_Data entries_
= = = = =

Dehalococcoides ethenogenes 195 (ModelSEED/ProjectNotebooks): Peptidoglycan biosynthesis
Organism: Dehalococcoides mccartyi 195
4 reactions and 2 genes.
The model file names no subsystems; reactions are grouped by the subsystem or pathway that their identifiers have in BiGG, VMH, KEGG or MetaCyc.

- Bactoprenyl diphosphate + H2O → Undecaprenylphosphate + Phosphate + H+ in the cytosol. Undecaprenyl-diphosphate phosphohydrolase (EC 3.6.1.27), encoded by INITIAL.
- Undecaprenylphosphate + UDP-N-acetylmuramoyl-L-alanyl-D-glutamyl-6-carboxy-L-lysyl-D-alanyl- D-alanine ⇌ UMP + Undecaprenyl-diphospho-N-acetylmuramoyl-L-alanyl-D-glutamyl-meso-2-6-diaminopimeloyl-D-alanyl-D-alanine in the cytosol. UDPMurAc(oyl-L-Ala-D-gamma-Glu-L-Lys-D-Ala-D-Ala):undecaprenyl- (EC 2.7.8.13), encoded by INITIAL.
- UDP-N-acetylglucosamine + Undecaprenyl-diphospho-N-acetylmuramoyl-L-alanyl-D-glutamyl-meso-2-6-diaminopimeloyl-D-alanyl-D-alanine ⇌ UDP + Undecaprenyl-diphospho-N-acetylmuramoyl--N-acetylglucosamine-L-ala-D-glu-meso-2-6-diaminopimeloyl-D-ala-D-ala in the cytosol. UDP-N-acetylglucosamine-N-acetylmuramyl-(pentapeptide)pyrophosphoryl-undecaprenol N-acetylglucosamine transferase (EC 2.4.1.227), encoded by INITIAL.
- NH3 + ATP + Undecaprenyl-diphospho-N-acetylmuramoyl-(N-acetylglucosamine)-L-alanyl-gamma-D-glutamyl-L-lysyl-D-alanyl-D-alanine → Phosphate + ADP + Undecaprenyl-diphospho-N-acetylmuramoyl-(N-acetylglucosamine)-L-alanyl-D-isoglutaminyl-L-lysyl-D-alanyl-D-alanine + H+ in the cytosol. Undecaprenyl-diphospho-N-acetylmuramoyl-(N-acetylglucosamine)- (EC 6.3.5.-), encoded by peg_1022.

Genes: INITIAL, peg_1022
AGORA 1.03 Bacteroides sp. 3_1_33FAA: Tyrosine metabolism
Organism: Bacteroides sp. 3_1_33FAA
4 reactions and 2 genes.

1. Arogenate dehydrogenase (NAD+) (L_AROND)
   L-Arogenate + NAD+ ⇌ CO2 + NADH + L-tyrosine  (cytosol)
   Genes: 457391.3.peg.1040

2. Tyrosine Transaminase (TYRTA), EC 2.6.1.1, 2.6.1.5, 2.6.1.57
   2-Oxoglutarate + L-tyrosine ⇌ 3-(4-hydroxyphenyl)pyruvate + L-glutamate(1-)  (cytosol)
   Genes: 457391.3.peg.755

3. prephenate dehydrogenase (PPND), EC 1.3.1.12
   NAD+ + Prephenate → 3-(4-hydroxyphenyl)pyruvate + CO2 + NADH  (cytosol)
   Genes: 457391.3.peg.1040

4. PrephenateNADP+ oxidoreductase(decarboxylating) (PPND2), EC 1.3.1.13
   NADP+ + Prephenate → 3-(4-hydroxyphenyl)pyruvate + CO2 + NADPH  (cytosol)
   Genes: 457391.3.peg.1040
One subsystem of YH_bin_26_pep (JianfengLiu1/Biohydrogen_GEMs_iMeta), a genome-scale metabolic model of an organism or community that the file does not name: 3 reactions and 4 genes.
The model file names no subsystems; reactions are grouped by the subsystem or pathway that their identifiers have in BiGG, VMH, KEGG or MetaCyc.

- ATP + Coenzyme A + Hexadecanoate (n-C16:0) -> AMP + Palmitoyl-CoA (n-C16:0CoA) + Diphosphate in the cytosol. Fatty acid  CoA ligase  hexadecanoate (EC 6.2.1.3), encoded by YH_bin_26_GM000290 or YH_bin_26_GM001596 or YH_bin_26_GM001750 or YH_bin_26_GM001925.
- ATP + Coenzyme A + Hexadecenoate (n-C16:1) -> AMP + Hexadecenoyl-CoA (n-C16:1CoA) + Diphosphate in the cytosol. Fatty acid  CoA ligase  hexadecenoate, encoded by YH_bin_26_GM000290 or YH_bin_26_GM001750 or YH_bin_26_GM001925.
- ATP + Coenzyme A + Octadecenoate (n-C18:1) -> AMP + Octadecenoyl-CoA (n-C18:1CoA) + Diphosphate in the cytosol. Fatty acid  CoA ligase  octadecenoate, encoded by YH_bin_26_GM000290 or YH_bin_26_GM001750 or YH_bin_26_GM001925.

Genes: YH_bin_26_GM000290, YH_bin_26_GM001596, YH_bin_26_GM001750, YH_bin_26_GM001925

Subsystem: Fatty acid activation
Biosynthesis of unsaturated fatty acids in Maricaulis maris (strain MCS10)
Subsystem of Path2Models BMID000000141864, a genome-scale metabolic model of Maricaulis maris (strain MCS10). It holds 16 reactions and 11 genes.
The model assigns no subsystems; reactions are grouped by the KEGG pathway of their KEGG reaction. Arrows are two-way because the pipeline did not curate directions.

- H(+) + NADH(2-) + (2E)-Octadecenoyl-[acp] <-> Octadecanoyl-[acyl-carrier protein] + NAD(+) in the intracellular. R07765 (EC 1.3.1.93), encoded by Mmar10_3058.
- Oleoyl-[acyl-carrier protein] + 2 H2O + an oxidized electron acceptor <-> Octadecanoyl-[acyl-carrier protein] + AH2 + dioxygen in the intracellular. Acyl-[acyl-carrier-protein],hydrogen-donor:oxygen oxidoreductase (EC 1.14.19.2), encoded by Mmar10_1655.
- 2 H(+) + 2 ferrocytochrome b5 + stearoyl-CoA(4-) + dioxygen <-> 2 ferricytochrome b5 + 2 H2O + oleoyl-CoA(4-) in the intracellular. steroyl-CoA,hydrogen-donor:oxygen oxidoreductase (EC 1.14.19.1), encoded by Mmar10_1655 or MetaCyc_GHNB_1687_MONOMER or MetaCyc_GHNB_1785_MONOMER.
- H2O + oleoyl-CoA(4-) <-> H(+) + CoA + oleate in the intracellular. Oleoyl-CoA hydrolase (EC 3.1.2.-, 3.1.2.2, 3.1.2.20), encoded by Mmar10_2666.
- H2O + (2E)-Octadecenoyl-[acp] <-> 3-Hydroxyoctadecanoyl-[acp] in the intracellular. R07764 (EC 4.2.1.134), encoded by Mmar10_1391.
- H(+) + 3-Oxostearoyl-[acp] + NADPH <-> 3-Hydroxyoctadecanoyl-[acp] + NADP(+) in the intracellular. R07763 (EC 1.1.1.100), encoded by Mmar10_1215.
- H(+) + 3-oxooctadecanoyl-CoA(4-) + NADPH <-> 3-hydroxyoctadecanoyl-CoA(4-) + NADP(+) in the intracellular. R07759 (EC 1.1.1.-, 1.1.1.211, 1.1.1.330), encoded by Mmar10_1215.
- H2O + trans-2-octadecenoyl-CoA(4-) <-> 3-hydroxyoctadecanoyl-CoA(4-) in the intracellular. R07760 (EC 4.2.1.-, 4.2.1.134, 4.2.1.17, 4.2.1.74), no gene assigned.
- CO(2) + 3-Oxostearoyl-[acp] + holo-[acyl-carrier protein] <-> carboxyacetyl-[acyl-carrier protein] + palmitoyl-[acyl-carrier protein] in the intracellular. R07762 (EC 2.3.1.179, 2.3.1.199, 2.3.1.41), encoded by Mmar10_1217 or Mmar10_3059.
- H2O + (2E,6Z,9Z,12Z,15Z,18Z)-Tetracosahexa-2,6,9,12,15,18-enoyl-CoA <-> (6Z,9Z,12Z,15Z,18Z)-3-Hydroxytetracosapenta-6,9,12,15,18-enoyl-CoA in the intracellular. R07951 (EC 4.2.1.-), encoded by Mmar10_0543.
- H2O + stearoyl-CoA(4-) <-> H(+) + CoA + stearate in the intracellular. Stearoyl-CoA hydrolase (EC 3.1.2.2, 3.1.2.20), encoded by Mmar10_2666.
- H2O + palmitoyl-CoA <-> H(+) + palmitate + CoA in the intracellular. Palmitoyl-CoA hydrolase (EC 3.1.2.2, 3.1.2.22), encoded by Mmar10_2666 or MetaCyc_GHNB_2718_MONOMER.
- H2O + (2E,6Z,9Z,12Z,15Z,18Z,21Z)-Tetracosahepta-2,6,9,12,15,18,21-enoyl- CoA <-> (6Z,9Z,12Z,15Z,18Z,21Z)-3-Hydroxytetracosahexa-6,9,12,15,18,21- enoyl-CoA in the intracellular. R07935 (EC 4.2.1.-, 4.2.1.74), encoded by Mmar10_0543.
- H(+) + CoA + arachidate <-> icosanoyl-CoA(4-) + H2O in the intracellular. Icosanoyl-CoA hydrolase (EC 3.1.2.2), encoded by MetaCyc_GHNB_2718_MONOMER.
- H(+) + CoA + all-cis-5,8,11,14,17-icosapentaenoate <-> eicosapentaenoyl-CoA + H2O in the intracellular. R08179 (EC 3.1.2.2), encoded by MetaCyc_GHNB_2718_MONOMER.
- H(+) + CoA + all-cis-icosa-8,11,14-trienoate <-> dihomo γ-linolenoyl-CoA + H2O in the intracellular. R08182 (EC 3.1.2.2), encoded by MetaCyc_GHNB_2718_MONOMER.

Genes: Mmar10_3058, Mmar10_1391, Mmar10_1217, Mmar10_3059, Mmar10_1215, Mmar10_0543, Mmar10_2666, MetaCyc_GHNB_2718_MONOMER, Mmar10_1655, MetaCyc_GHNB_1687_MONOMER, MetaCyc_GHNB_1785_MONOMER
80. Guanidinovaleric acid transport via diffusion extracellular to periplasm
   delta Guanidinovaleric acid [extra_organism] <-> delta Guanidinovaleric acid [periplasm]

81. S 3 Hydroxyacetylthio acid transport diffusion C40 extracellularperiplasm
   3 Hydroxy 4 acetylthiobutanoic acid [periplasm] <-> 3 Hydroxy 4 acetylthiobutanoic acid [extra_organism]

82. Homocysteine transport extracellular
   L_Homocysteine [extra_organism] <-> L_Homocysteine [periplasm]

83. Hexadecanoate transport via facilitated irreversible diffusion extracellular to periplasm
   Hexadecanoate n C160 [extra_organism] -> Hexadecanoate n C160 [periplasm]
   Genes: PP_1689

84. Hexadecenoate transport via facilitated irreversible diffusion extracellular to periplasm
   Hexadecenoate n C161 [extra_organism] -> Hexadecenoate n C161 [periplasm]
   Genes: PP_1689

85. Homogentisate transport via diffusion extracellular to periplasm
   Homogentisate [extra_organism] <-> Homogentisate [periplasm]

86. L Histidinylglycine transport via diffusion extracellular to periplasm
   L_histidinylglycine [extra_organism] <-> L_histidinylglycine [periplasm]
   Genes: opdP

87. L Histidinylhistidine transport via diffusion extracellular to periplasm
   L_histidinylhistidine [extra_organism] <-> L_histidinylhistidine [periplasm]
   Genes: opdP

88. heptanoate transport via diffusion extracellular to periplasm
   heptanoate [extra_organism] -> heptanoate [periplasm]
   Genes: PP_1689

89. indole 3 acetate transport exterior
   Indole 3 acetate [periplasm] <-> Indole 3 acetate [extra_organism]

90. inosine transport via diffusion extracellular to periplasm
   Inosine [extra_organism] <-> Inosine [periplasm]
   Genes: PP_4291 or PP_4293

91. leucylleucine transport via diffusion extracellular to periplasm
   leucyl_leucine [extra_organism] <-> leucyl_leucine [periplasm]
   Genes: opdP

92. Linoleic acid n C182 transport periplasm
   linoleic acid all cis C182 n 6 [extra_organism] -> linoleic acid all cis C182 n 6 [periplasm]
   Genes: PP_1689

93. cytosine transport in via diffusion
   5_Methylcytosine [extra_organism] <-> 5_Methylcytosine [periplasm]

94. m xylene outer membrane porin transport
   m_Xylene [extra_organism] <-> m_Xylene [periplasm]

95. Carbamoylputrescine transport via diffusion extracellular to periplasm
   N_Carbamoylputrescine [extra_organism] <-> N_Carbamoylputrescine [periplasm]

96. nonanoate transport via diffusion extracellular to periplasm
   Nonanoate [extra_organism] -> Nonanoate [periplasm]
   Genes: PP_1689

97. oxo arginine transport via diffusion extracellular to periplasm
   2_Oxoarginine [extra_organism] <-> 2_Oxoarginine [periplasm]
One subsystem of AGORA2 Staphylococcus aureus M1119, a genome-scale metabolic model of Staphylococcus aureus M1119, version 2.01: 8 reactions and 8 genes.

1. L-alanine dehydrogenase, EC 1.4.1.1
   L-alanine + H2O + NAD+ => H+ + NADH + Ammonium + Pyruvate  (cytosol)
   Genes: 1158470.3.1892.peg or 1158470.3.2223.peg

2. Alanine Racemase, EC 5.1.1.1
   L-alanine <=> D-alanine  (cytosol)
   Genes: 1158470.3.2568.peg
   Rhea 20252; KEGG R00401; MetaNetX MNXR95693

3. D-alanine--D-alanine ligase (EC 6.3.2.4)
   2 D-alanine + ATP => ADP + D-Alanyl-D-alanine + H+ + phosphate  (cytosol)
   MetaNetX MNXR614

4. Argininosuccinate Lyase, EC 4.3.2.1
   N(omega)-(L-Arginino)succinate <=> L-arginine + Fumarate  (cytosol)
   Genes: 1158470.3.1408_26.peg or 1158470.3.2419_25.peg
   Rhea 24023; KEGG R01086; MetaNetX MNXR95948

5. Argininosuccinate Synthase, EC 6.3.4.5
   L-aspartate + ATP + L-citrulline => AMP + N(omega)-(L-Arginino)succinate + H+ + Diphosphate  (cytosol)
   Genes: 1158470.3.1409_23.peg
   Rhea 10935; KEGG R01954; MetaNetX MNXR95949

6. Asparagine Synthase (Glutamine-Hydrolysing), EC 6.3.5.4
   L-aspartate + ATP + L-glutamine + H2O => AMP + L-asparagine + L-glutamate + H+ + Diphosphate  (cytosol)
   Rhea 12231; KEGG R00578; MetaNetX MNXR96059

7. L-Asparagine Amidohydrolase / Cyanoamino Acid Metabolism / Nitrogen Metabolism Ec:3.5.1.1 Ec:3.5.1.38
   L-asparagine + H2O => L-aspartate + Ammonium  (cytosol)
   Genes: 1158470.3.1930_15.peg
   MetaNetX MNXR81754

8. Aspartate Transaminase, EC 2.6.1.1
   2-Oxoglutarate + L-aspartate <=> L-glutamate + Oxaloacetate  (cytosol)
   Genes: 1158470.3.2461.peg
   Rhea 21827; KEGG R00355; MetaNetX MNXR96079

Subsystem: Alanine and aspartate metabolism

= = = = =

_What to produce_
Your answer should be the lines of the records that hold the string "KEGG".

_Answer space_
The model file names no subsystems; reactions are grouped by the subsystem or pathway that their identifiers have in BiGG, VMH, KEGG or MetaCyc.
The model file names no subsystems; reactions are grouped by the subsystem or pathway that their identifiers have in BiGG, VMH, KEGG or MetaCyc.
The model assigns no subsystems; reactions are grouped by the KEGG pathway of their KEGG reaction. Arrows are two-way because the pipeline did not curate directions.
   Rhea 20252; KEGG R00401; MetaNetX MNXR95693
   Rhea 24023; KEGG R01086; MetaNetX MNXR95948
   Rhea 10935; KEGG R01954; MetaNetX MNXR95949
   Rhea 12231; KEGG R00578; MetaNetX MNXR96059
   Rhea 21827; KEGG R00355; MetaNetX MNXR96079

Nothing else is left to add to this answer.